Renana Mertin and Cid Diesta: Shared first authorship.
Abkürzungen
AER
Anti-saccade error rate
ANOVA
Analysis of variance
BFMDRS
Burke–Fahn–Marsden–Dystonia Rating Scale
DLPFC
Dorsolateral prefrontal cortex
FAB
Frontal assessment battery
FEF
Frontal eye field
GPi
Globus pallidus internus
HADS_D/A
Hospital Anxiety and Depression Scale
HC
Healthy controls
HD
Huntington’s disease
MDS_UPDRS
Movement Disorder Society Revision of the Unified Parkinson’s Disease Rating Scale
MGS
Memory-guided saccade
MMSE
Mini-Mental State Examination
MOCA-P
Filipino version of the Montreal Cognitive Assessment
MSA-P
Multiple system atrophy with predominant parkinsonism
MST
Medial superior temporal area
MT
Memorization time
NMC
Non-manifesting TAF1 mutation carriers
PD
Parkinson's disease
PEF
Parietal eye field
PFC
Prefrontal cortex
PPC
Posterior parietal cortex
PSP
Progressive supranuclear palsy
RES
Rate of reflexive erroneous saccades
SC
Superior colliculus
SNpr
Substantia nigra pars reticulate
SPEM
Smooth pursuit eye movement
SVA
Short interspersed elements [SINE]–variable number of tandem repeats [VNTR]–Alu
TAF1
TATA-box-binding-associated-factor-1
XDP
X-Linked dystonia-parkinsonism
Introduction
Eye movement abnormalities crucially help to distinguish and identify different parkinsonian syndromes [1, 33], e.g., Parkinson’s disease (PD) from multiple system atrophy with predominant parkinsonism (MSA-P) and progressive supranuclear palsy (PSP). PD-typical eye movements abnormalities, however, can already be found in non-manifesting carriers of PD-causing mutations, e.g., in Parkin [36] or PINK1, in the absence of a motor phenotype [25]. Not only imaging parameters [47] but also subtle behavioral parameters may help to identify brain regions already involved in the very initial neurodegeneration in the prodromal stage of the disease. X-Linked dystonia-parkinsonism (XDP) is an adult-onset neurodegenerative movement disorder characterized by the transition of initially focal and rapidly generalizing dystonia into parkinsonism after 10–15 years in most patients [28, 48]. XDP is endemic to the island of Panay, Philippines, due to a genetic founder mutation [29]. Men are mainly affected due to the X-linked inheritance with an assumed complete penetrance. The genetic cause is a SINE-VNTR-Alu (SVA) retrotransposon insertion in the TATA-box-binding-protein-associated-factor-1 gene (TAF1). This insertion contains a hexanucleotide repeat ((CCCTCT)n), the number of which correlates with the age at disease onset and disease severity [6, 56]. The resulting reduced expression of TAF1 is associated with neurodegeneration mainly in the striatum and to a lesser degree in the pallidum [10, 18] with increased iron accumulation [11, 20] and widespread microstructural changes of the white matter [6, 10]. Striatal atrophy correlates with disease duration and the neurodegenerative process follows an antero-posterior gradient with a stronger involvement of the rostral striatum [18, 21]. Striatal degeneration was also found to be associated with decreased post-synaptic D2-receptor density [11]. In addition, extrastriatal gray matter changes have also been identified [3], including the cerebellum [20] and frontal and temporal cortex [6, 20] corresponding to astro- and microgliosis of the prefrontal cortex (PFC) in post-mortem investigations [40]. Structural connectivity of the striatal striosome compartment (next to the striatal matrix the major component containing projections neurons) was not decreased but increased with the anterior insula [6]. Pallidal neurostimulation markedly improves generalized dystonia in particular if caudate atrophy is modest [9].

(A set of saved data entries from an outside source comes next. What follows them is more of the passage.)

Methanogenesis, methylamine/dimethylamine/trimethylamine => methane (module M00563, partly present)
(1) Methylamine => 2-(Methylthio)ethanesulfonate. Methylamine + Coenzyme M <=> Ammonia + 2-(Methylthio)ethanesulfonate (R09998, EC 2.1.1.248). Catalysed by methylamine---corrinoid protein Co-methyltransferase: Dtox_0025.
(2) New starting compound: Dimethylamine => 2-(Methylthio)ethanesulfonate. Reaction R09999. No gene of this genome is placed on this step.
(3) New starting compound: Trimethylamine => 2-(Methylthio)ethanesulfonate. Trimethylamine + Coenzyme M <=> 2-(Methylthio)ethanesulfonate + Dimethylamine (R09124, EC 2.1.1.247, 2.1.1.250). Catalysed by trimethylamine corrinoid protein: Dtox_0024.
(4) 2-(Methylthio)ethanesulfonate + Coenzyme B => Methane + Coenzyme M 7-mercaptoheptanoylthreonine-phosphate heterodisulfide. Reaction R04541. No gene of this genome is placed on this step.
(5) Coenzyme M 7-mercaptoheptanoylthreonine-phosphate heterodisulfide => Coenzyme B. Coenzyme B + Coenzyme M + 2 Oxidized ferredoxin <=> Coenzyme M 7-mercaptoheptanoylthreonine-phosphate heterodisulfide + 2 Reduced ferredoxin + 2 H+ (R11931, EC 1.8.7.3). Catalysed by heterodisulfide reductase subunit A2: Dtox_1277, Dtox_1350, Dtox_1353, Dtox_1379, Dtox_3378; heterodisulfide reductase subunit B2: Dtox_1349, Dtox_1352, Dtox_3573; heterodisulfide reductase subunit C2: Dtox_1348, Dtox_1351, Dtox_3574. Alternatively: Coenzyme B + Coenzyme M + 2 Coenzyme F420 + 2 Reduced ferredoxin + 2 H+ <=> Coenzyme M 7-mercaptoheptanoylthreonine-phosphate heterodisulfide + 2 Reduced coenzyme F420 + 2 Oxidized ferredoxin (R11928, EC 1.8.98.4). Catalysed by heterodisulfide reductase subunit A2: Dtox_1277, Dtox_1350, Dtox_1353, Dtox_1379, Dtox_3378; heterodisulfide reductase subunit B2: Dtox_1349, Dtox_1352, Dtox_3573; heterodisulfide reductase subunit C2: Dtox_1348, Dtox_1351, Dtox_3574. Alternatively: Coenzyme B + Coenzyme M + 2 Reduced ferredoxin + 2 H+ <=> Coenzyme M 7-mercaptoheptanoylthreonine-phosphate heterodisulfide + 2 Oxidized ferredoxin + 2 Hydrogen (R11943, EC 1.8.98.5). Catalysed by heterodisulfide reductase subunit A2: Dtox_1277, Dtox_1350, Dtox_1353, Dtox_1379, Dtox_3378; heterodisulfide reductase subunit B2: Dtox_1349, Dtox_1352, Dtox_3573; heterodisulfide reductase subunit C2: Dtox_1348, Dtox_1351, Dtox_3574; F420-non-reducing hydrogenase iron-sulfur subunit: Dtox_1278, Dtox_1283, Dtox_1354. Alternatively: Coenzyme B + Coenzyme M + 2 Reduced ferredoxin + 2 CO2 + 2 H+ <=> Coenzyme M 7-mercaptoheptanoylthreonine-phosphate heterodisulfide + 2 Oxidized ferredoxin + 2 Formate (R11944, EC 1.8.98.6). Catalysed by heterodisulfide reductase subunit A2: Dtox_1277, Dtox_1350, Dtox_1353, Dtox_1379, Dtox_3378; heterodisulfide reductase subunit B2: Dtox_1349, Dtox_1352, Dtox_3573; heterodisulfide reductase subunit C2: Dtox_1348, Dtox_1351, Dtox_3574; F420-non-reducing hydrogenase iron-sulfur subunit: Dtox_1278, Dtox_1283, Dtox_1354.

Propanoyl-CoA metabolism, propanoyl-CoA => succinyl-CoA (module M00741, partly present)
(1) Propanoyl-CoA => (S)-Methylmalonyl-CoA. ATP + Propanoyl-CoA + HCO3- <=> ADP + Orthophosphate + (S)-Methylmalonyl-CoA (R01859, EC 6.4.1.3). Catalysed by propionyl-CoA carboxylase beta subunit: Dtox_1342.
(2) (S)-Methylmalonyl-CoA => (R)-Methylmalonyl-CoA. (R)-Methylmalonyl-CoA <=> (S)-Methylmalonyl-CoA (R02765, EC 5.1.99.1). Catalysed by methylmalonyl-CoA/ethylmalonyl-CoA epimerase: Dtox_1341.
(3) (R)-Methylmalonyl-CoA <=> Succinyl-CoA (R00833, EC 5.4.99.2). Catalysed by methylmalonyl-CoA mutase, N-terminal domain: Dtox_1909; methylmalonyl-CoA mutase, C-terminal domain: Dtox_1910.

Serine biosynthesis, glycerate-3P => serine (module M00020, partly present)
(1) 3-Phospho-D-glycerate => 3-Phosphonooxypyruvate. 3-Phospho-D-glycerate + NAD+ <=> 3-Phosphonooxypyruvate + NADH + H+ (R01513, EC 1.1.1.95). Catalysed by D-3-phosphoglycerate dehydrogenase / 2-oxoglutarate reductase: Dtox_4340.
(2) 3-Phosphonooxypyruvate => O-Phospho-L-serine. Reaction R04173. No gene of this genome is placed on this step.
(3) O-Phospho-L-serine => L-Serine. O-Phospho-L-serine + H2O <=> L-Serine + Orthophosphate (R00582, EC 3.1.3.3). Catalysed by phosphoserine phosphatase: Dtox_0827; phosphoserine phosphatase: Dtox_3088.
One subsystem of Gut microbiome atlas model msp_0964, a genome-scale metabolic model of [Clostridium] sp. CAG:571 (metagenomic species pangenome msp_0964): 4 reactions.
The model file names no subsystems; reactions are grouped by the subsystem or pathway that their identifiers have in BiGG, VMH, KEGG or MetaCyc.

- NADH + H+ + 7alpha-Hydroxy-5beta-cholestan-3-one -> NAD + 5beta-Cholestane-3alpha,7alpha-diol in the cytosol. 3alpha,7alpha-Dihydroxy-5beta-cholestane:NAD+ oxidoreductase (EC 1.1.1.50, 1.1.1.53), no gene assigned.
- NADPH + H+ + 7alpha-Hydroxy-5beta-cholestan-3-one -> NADP + 5beta-Cholestane-3alpha,7alpha-diol in the cytosol. 3alpha,7alpha-Dihydroxy-5beta-cholestane:NADP+ oxidoreductase (EC 1.1.1.50, 1.1.1.53), no gene assigned.
- NADH + H+ + 7alpha,12alpha-Dihydroxy-5beta-cholestan-3-one -> NAD + 3alpha,7alpha,12alpha-Trihydroxycoprostane in the cytosol. 3alpha,7alpha,12alpha-Trihydroxy-5beta-cholestane:NAD+ (EC 1.1.1.50, 1.1.1.53), no gene assigned.
- NADPH + H+ + 7alpha,12alpha-Dihydroxy-5beta-cholestan-3-one -> NADP + 3alpha,7alpha,12alpha-Trihydroxycoprostane in the cytosol. 3alpha,7alpha,12alpha-Trihydroxy-5beta-cholestane:NADP+ (EC 1.1.1.50, 1.1.1.53), no gene assigned.

Subsystem: Primary bile acid biosynthesis
51. Deoxycytidine deaminase, EC 3.5.4.5
   Deoxycytidine + H2O + H+ -> Deoxyuridine + Ammonium  (cytosol)
   Genes: CLOINNGCF_022693425_05410 or CLOINNGCF_022693425_19645

52. Deoxyguanylate kinase (dGMP:ATP), EC 2.7.4.12, 2.7.4.13, 2.7.4.8
   ATP + DGMP <-> ADP + DGDP  (cytosol)
   Genes: CLOINNGCF_022693425_15110

53. Nucleoside-diphosphate kinase (ATP:dGDP), EC 2.7.4.6
   ATP + DGDP <-> ADP + DGTP  (cytosol)
   Genes: CLOINNGCF_022693425_08760

54. Nucleoside triphosphate tripolyhydrolase, EC 3.1.5.1
   DGTP + H2O -> Deoxyguanosine + Inorganic triphosphate  (cytosol)
   Genes: CLOINNGCF_022693425_06085

55. Diguanylate cyclase
   2 GTP -> Cyclic diguanosine monophosphate + 2 Diphosphate  (cytosol)
   Genes: CLOINNGCF_022693425_00145 or CLOINNGCF_022693425_01325 or CLOINNGCF_022693425_01355 or CLOINNGCF_022693425_03270 or CLOINNGCF_022693425_03370 or CLOINNGCF_022693425_04305 or CLOINNGCF_022693425_05270 or CLOINNGCF_022693425_06425 or CLOINNGCF_022693425_09885 or CLOINNGCF_022693425_14680 or CLOINNGCF_022693425_15345 or CLOINNGCF_022693425_15695 or CLOINNGCF_022693425_15730 or CLOINNGCF_022693425_16070 or CLOINNGCF_022693425_17200

56. GTP amine hydrolysis (spontaneous)
   GTP + H2O + H+ -> Ammonium + XTP  (cytosol)
   Genes: spontaneous

57. Nucleoside triphosphate pyrophosphorylase (xtp), EC 3.6.1.-, 3.6.1.66
   H2O + XTP -> H+ + Diphosphate + Xanthosine 5'-phosphate  (cytosol)
   Genes: CLOINNGCF_022693425_04205 or CLOINNGCF_022693425_15860

58. Guanylate cyclase, EC 4.6.1.1, 4.6.1.2
   GTP -> 3',5'-Cyclic GMP + Diphosphate  (cytosol)
   Genes: CLOINNGCF_022693425_00140 or CLOINNGCF_022693425_03370 or CLOINNGCF_022693425_10355 or CLOINNGCF_022693425_11155 or CLOINNGCF_022693425_14680 or CLOINNGCF_022693425_15825

59. 3',5'-cyclic-nucleotide phosphodiesterase, EC 3.1.4.17, 3.1.4.35
   3',5'-Cyclic GMP + H2O -> GMP + H+  (cytosol)
   Genes: CLOINNGCF_022693425_01325 or CLOINNGCF_022693425_01330 or CLOINNGCF_022693425_01500 or CLOINNGCF_022693425_03370 or CLOINNGCF_022693425_12810

60. Linear diguanylate phosphodiesterase
   5-Phosphoguanylyl(3->5)guanosine + H2O -> 2 GMP + H+  (cytosol)
   Genes: CLOINNGCF_022693425_20500

61. Nucleoside-diphosphate kinase (ATP:GDP), EC 2.7.4.6
   ATP + GDP <-> ADP + GTP  (cytosol)
   Genes: CLOINNGCF_022693425_08760

62. Nucleoside-diphosphate kinase (ATP:UDP), EC 2.7.4.6
   ATP + UDP <-> ADP + UTP  (cytosol)
   Genes: CLOINNGCF_022693425_08760

63. Nucleoside triphosphate pyrophosphorylase (utp), EC 3.6.1.8, 3.6.1.9
   H2O + UTP -> H+ + Diphosphate + UMP  (cytosol)
   Genes: CLOINNGCF_022693425_09305

64. Ribonucleoside triphosphate reductase  UTP, EC 1.17.4.2
   Reduced thioredoxin + UTP -> DUTP + H2O + Oxidized thioredoxin  (cytosol)
   Genes: CLOINNGCF_022693425_01665 or CLOINNGCF_022693425_06735 or CLOINNGCF_022693425_18985

65. Nicotinate-nucleotide adenylyltransferase, EC 2.7.7.1, 2.7.7.18
   ATP + H+ + Nicotinate D-ribonucleotide <-> Deamino-NAD+ + Diphosphate  (cytosol)
   Genes: CLOINNGCF_022693425_11985

66. 5'-nucleotidase (AMP), EC 3.1.3.5
   AMP + H2O -> Adenosine + Phosphate  (cytosol)
   Genes: CLOINNGCF_022693425_19335

67. Adenosine kinase, EC 2.7.1.20, 2.7.1.74
   Adenosine + ATP -> ADP + AMP + H+  (cytosol)
   Genes: CLOINNGCF_022693425_14600

68. Nucleoside-triphosphatase (GTP), EC 3.6.1.15, 3.6.1.5, 3.6.5.1, 3.6.5.2, 3.6.5.3, 3.6.5.4, 3.6.5.5, 3.6.5.6
   GTP + H2O -> GDP + H+ + Phosphate  (cytosol)
   Genes: CLOINNGCF_022693425_02270 or CLOINNGCF_022693425_09560 or CLOINNGCF_022693425_16370 or CLOINNGCF_022693425_18395 or (CLOINNGCF_022693425_06080 and CLOINNGCF_022693425_16370 and CLOINNGCF_022693425_16375)

69. Pyruvate kinase(2), EC 2.7.1.40
   H+ + Phosphoenolpyruvate + UDP -> Pyruvate + UTP  (cytosol)
   Genes: CLOINNGCF_022693425_14875

70. Pyruvate kinase(3), EC 2.7.1.40
   GDP + H+ + Phosphoenolpyruvate -> GTP + Pyruvate  (cytosol)
   Genes: CLOINNGCF_022693425_14875

71. Ribonucleoside-diphosphate reductase (ADP), EC 1.17.4.1
   ADP + Reduced thioredoxin -> DADP + H2O + Oxidized thioredoxin  (cytosol)
   Genes: CLOINNGCF_022693425_01560 or CLOINNGCF_022693425_06100 or CLOINNGCF_022693425_07450 or CLOINNGCF_022693425_13415 or CLOINNGCF_022693425_18020 or CLOINNGCF_022693425_18985 or (CLOINNGCF_022693425_18010 and CLOINNGCF_022693425_18015)

72. Deoxyadenylate kinase, EC 2.7.4.11, 2.7.4.13, 2.7.4.3
   ATP + DAMP <-> ADP + DADP  (cytosol)
   Genes: CLOINNGCF_022693425_14600

73. Nucleoside-diphosphate kinase (ATP:dADP), EC 2.7.4.6
   ATP + DADP <-> ADP + DATP  (cytosol)
   Genes: CLOINNGCF_022693425_08760

74. DATP amine hydrolysis (spontaneous)
   DATP + H2O + H+ -> DITP(4-) + Ammonium  (cytosol)
   Genes: spontaneous

75. Nucleoside-triphosphatase (dITP)
   DITP(4-) + H2O -> DIDP; 2'-deoxyinosine-5'-diphosphate(3-) + H+ + Phosphate  (cytosol)
   Genes: CLOINNGCF_022693425_04205

76. Nucleoside triphosphate pyrophosphorylase (ditp), EC 3.6.1.-, 3.6.1.66
   DITP(4-) + H2O -> DIMP C10H12N4O7P + H+ + Diphosphate  (cytosol)
   Genes: CLOINNGCF_022693425_04205 or CLOINNGCF_022693425_15860

77. 5'-nucleotidase (dIMP)
   DIMP C10H12N4O7P + H2O -> Deoxyinosine + Phosphate  (cytosol)

78. Nucleoside triphosphate pyrophosphorylase (datp), EC 3.6.1.19, 3.6.1.9
   DATP + H2O -> DAMP + H+ + Diphosphate  (cytosol)
   Genes: CLOINNGCF_022693425_10740

79. Ribonucleoside-diphosphate reductase (GDP), EC 1.17.4.1
   GDP + Reduced thioredoxin -> DGDP + H2O + Oxidized thioredoxin  (cytosol)
   Genes: CLOINNGCF_022693425_01560 or CLOINNGCF_022693425_06100 or CLOINNGCF_022693425_07450 or CLOINNGCF_022693425_13415 or CLOINNGCF_022693425_18020 or CLOINNGCF_022693425_18985 or (CLOINNGCF_022693425_18010 and CLOINNGCF_022693425_18015)

80. Ribonucleoside-diphosphate reductase (UDP), EC 1.17.4.1
   Reduced thioredoxin + UDP -> DUDP + H2O + Oxidized thioredoxin  (cytosol)
   Genes: CLOINNGCF_022693425_01560 or CLOINNGCF_022693425_06100 or CLOINNGCF_022693425_07450 or CLOINNGCF_022693425_13415 or CLOINNGCF_022693425_18020 or CLOINNGCF_022693425_18985 or (CLOINNGCF_022693425_18010 and CLOINNGCF_022693425_18015)

81. Ribonucleoside triphosphate reductase  ATP, EC 1.17.4.2
   ATP + Reduced thioredoxin -> DATP + H2O + Oxidized thioredoxin  (cytosol)
   Genes: CLOINNGCF_022693425_01665 or CLOINNGCF_022693425_06735 or CLOINNGCF_022693425_18985

82. Ribonucleoside triphosphate reductase  GTP, EC 1.17.4.2
   GTP + Reduced thioredoxin -> DGTP + H2O + Oxidized thioredoxin  (cytosol)
   Genes: CLOINNGCF_022693425_01665 or CLOINNGCF_022693425_06735 or CLOINNGCF_022693425_18985

83. Xanthosine hydrolase, EC 3.2.2.1
   H2O + Xanthosine -> D-Ribose + Xanthine  (cytosol)
   Genes: CLOINNGCF_022693425_17325

84. DTMP kinase, EC 2.7.4.12, 2.7.4.13, 2.7.4.9
   ATP + DTMP <-> ADP + DTDP  (cytosol)
   Genes: CLOINNGCF_022693425_06775

85. Nucleoside-diphosphate kinase (ATP:dTDP), EC 2.7.4.6
   ATP + DTDP <-> ADP + DTTP  (cytosol)
   Genes: CLOINNGCF_022693425_08760

86. Nucleoside triphosphate pyrophosphorylase (dttp), EC 3.6.1.19, 3.6.1.9
   DTTP + H2O -> DTMP + H+ + Diphosphate  (cytosol)
   Genes: CLOINNGCF_022693425_09305 or CLOINNGCF_022693425_10740

87. 5'-nucleotidase (dTMP), EC 3.1.3.35, 3.1.3.5, 3.1.3.89
   DTMP + H2O -> Phosphate + Thymidine  (cytosol)
   Genes: CLOINNGCF_022693425_05390

88. Thymidine kinase (ATP:thymidine), EC 2.7.1.145, 2.7.1.21
   ATP + Thymidine -> ADP + DTMP + H+  (cytosol)
   Genes: CLOINNGCF_022693425_10865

Striatal atrophy and iron accumulation in XDP resembles Huntington’s disease (HD) [3, 13]. TAF1 variants seem to be a likely determinant of selective striatal vulnerability in both diseases [24]. Similar to HD [13], striatal atrophy was recently demonstrated in non-manifesting mutation carriers (NMC) by voxel-based morphometry and subcortical volumetry arguing for a prodromal phase with significant neurodegeneration prior to the onset of the overt movement disorder [19].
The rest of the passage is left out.